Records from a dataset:

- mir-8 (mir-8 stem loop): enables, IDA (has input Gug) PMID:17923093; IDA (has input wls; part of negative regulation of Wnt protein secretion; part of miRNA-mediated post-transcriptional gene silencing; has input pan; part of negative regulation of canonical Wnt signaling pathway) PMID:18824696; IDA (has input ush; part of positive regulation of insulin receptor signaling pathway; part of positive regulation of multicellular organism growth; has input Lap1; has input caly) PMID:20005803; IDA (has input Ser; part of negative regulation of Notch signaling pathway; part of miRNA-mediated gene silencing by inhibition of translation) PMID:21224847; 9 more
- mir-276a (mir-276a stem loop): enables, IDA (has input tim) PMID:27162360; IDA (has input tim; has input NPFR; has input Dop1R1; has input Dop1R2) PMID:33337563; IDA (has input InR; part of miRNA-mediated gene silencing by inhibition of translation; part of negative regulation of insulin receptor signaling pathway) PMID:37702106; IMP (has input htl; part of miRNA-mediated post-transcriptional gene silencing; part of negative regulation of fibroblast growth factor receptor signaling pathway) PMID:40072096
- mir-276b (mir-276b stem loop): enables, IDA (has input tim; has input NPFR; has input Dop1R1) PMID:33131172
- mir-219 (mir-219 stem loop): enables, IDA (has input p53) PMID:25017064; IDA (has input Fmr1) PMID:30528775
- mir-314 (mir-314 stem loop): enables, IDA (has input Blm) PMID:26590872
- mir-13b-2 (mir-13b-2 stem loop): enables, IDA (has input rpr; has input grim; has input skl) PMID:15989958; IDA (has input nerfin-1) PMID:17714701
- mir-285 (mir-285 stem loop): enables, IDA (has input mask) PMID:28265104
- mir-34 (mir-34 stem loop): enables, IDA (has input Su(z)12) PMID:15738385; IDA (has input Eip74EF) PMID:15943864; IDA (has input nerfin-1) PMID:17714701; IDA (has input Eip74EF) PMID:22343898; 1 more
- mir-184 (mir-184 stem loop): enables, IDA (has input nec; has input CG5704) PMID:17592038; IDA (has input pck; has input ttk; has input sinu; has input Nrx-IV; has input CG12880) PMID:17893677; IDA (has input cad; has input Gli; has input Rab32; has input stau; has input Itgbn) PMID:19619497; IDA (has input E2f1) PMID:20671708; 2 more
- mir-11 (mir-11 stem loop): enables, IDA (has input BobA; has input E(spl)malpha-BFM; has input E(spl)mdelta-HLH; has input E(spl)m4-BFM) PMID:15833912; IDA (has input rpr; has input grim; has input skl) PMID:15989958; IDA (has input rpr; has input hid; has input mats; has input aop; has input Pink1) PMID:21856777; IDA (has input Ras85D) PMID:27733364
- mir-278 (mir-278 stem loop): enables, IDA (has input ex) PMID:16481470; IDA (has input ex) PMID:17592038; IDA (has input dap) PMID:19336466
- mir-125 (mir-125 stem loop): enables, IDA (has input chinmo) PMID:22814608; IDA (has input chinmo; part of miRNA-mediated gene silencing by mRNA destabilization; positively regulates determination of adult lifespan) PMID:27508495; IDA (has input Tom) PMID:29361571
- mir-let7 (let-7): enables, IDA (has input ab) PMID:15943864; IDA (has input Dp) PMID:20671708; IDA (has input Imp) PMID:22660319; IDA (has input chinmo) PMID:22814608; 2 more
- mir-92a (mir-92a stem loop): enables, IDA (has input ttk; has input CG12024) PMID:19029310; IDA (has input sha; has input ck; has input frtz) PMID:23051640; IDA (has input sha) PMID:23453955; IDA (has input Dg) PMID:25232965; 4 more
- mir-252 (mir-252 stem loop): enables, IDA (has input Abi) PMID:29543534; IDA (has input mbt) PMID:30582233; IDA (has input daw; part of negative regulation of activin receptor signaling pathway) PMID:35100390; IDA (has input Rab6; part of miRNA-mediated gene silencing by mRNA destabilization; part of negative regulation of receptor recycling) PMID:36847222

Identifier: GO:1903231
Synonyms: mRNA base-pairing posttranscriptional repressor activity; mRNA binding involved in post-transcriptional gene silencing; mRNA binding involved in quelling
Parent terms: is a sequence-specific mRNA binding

---

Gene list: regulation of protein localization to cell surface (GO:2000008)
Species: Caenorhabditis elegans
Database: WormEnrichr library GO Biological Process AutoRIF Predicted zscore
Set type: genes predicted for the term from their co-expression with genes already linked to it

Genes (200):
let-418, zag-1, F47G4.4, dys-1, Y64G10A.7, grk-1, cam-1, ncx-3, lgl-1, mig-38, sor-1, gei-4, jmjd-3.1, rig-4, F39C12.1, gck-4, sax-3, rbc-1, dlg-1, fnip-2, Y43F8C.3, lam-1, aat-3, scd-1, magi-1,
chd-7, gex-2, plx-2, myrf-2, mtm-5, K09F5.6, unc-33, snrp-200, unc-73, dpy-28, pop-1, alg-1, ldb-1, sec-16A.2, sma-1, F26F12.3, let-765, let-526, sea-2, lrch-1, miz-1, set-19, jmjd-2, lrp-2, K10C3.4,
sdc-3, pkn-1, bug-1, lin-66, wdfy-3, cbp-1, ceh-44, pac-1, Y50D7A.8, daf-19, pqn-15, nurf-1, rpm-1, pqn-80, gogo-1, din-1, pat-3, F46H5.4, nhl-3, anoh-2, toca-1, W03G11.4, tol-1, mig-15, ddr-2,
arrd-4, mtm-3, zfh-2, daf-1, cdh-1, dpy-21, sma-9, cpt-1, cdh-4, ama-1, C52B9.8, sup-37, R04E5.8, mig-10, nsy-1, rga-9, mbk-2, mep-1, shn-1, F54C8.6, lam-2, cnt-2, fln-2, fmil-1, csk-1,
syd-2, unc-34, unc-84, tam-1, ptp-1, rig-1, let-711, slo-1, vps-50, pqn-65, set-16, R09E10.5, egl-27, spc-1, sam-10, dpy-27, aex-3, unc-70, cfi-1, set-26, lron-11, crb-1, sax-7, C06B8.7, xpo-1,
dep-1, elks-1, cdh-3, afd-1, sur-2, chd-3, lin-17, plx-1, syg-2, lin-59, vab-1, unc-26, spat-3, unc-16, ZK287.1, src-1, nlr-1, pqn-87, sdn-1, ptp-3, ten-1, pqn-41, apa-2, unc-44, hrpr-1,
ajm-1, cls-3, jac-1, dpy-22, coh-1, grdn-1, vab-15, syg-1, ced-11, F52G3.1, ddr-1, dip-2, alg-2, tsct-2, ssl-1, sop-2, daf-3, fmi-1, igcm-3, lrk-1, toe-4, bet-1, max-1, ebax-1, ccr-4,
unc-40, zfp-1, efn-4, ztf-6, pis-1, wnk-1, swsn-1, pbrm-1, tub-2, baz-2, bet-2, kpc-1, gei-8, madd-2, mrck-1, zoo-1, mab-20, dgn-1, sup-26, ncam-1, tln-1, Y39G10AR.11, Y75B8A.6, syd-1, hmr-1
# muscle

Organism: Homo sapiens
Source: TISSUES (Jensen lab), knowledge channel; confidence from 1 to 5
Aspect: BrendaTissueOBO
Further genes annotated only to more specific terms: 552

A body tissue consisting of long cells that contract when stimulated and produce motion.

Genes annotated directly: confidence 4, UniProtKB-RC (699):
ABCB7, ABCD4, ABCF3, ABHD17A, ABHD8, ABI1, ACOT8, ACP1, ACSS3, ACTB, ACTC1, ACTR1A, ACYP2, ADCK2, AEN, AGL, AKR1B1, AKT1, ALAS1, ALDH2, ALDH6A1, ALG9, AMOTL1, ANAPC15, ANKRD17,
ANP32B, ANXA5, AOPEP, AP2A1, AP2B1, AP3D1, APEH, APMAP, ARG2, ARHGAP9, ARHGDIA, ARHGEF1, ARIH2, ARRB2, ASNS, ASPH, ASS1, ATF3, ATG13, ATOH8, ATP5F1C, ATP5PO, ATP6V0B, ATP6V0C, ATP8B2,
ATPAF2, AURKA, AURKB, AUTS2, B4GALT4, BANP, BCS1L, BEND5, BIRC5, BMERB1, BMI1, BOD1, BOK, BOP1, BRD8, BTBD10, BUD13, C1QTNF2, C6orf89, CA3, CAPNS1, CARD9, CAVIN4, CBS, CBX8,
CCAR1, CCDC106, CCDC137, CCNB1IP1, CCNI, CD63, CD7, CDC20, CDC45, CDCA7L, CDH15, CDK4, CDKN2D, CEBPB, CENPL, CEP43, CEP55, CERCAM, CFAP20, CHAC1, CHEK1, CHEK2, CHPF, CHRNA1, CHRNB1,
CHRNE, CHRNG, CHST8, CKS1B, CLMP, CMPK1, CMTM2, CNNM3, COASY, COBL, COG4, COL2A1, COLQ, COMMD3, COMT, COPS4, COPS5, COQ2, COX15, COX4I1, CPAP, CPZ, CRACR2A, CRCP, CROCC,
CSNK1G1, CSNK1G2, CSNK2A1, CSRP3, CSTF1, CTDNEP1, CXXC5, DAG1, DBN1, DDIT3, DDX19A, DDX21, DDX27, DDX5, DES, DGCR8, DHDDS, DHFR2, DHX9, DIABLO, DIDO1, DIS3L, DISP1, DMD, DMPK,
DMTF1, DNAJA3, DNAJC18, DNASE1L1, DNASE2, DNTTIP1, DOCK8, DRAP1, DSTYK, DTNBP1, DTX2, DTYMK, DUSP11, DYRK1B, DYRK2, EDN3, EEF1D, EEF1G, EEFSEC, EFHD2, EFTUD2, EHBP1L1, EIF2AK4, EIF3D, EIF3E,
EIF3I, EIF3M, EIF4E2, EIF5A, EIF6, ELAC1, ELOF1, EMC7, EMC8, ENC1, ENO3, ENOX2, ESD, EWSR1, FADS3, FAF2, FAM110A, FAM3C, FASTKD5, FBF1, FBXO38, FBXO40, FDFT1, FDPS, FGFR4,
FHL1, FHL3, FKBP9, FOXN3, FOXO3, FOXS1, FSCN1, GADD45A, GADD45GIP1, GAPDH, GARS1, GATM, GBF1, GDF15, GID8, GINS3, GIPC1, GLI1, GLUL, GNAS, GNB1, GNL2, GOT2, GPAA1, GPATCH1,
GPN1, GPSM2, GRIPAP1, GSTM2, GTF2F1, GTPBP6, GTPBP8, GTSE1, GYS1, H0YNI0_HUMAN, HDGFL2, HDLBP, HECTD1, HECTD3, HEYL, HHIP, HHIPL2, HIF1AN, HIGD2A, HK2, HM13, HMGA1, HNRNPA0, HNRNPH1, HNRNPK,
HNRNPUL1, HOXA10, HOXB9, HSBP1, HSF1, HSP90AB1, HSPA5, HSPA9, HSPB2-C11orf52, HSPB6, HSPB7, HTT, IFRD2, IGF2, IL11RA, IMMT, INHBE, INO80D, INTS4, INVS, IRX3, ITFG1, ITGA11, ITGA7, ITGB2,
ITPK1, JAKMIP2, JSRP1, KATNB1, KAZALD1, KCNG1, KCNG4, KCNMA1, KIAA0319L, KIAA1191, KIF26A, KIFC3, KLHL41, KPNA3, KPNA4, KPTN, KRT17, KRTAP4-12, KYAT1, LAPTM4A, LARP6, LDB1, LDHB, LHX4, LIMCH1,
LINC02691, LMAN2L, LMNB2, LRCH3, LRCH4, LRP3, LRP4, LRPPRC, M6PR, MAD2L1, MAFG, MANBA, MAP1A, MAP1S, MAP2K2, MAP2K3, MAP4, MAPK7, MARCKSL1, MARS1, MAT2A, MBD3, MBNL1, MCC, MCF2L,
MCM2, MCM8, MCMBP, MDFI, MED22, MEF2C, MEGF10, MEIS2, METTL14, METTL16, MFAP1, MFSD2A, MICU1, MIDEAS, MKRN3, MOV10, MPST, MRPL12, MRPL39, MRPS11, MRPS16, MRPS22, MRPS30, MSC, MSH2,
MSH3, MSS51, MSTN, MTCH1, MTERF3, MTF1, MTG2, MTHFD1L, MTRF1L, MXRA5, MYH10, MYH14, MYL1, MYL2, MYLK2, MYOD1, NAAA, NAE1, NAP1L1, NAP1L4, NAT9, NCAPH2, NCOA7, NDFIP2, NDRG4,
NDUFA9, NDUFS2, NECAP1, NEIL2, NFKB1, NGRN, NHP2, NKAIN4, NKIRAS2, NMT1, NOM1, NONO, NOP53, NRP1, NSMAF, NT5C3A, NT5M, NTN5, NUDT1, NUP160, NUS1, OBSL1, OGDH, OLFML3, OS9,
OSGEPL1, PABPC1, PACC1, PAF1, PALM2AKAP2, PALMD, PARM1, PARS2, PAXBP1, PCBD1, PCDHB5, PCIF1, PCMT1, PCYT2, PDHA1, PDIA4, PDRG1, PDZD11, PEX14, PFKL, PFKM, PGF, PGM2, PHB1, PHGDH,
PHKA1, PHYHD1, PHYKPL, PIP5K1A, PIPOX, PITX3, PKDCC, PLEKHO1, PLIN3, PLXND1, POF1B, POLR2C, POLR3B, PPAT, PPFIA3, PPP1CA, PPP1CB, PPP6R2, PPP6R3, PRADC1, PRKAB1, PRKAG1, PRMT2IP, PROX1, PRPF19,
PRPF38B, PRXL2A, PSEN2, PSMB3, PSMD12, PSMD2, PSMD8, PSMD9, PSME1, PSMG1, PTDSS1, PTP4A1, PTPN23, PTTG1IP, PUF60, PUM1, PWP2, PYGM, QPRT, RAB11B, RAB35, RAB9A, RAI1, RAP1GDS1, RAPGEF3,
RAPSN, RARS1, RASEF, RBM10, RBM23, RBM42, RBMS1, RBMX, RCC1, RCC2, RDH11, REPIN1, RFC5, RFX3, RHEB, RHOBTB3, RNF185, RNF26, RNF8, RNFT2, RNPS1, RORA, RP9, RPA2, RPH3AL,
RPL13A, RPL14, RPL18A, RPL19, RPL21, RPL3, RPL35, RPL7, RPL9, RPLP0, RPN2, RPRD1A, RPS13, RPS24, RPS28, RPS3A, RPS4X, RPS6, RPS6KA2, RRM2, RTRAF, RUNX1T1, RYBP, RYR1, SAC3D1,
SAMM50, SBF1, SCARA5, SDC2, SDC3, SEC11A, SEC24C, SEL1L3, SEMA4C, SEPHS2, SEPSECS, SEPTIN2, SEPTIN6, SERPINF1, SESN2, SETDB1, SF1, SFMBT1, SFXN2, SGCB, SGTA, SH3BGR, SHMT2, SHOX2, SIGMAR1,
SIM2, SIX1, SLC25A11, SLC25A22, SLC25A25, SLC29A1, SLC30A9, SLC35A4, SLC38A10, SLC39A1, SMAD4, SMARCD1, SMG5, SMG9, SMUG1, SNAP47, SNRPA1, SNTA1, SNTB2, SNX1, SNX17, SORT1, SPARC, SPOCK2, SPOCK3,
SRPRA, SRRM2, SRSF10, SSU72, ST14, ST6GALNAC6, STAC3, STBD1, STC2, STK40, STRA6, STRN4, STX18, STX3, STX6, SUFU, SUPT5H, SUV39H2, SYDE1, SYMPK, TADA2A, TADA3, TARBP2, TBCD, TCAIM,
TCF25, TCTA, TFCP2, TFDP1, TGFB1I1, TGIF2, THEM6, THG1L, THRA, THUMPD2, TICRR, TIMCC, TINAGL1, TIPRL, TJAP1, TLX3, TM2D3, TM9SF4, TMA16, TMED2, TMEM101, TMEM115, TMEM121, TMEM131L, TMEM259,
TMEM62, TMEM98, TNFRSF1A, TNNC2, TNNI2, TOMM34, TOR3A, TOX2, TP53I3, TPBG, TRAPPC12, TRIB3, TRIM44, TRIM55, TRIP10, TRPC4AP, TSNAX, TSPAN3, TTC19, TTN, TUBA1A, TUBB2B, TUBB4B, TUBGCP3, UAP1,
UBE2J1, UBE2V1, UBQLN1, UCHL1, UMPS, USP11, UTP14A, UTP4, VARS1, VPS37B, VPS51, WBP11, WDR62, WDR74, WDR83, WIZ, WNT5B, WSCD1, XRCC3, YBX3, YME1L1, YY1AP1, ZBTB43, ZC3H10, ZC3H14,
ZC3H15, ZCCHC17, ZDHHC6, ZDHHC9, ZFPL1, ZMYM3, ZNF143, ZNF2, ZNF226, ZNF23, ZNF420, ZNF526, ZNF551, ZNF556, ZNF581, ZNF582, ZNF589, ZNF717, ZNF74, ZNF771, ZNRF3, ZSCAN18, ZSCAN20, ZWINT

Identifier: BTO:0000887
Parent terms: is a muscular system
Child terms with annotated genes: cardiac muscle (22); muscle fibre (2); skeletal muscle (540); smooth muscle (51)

- Exercise goal:
Answer with one number, namely how many lines in the records contain the string "binding".

- Reply:
2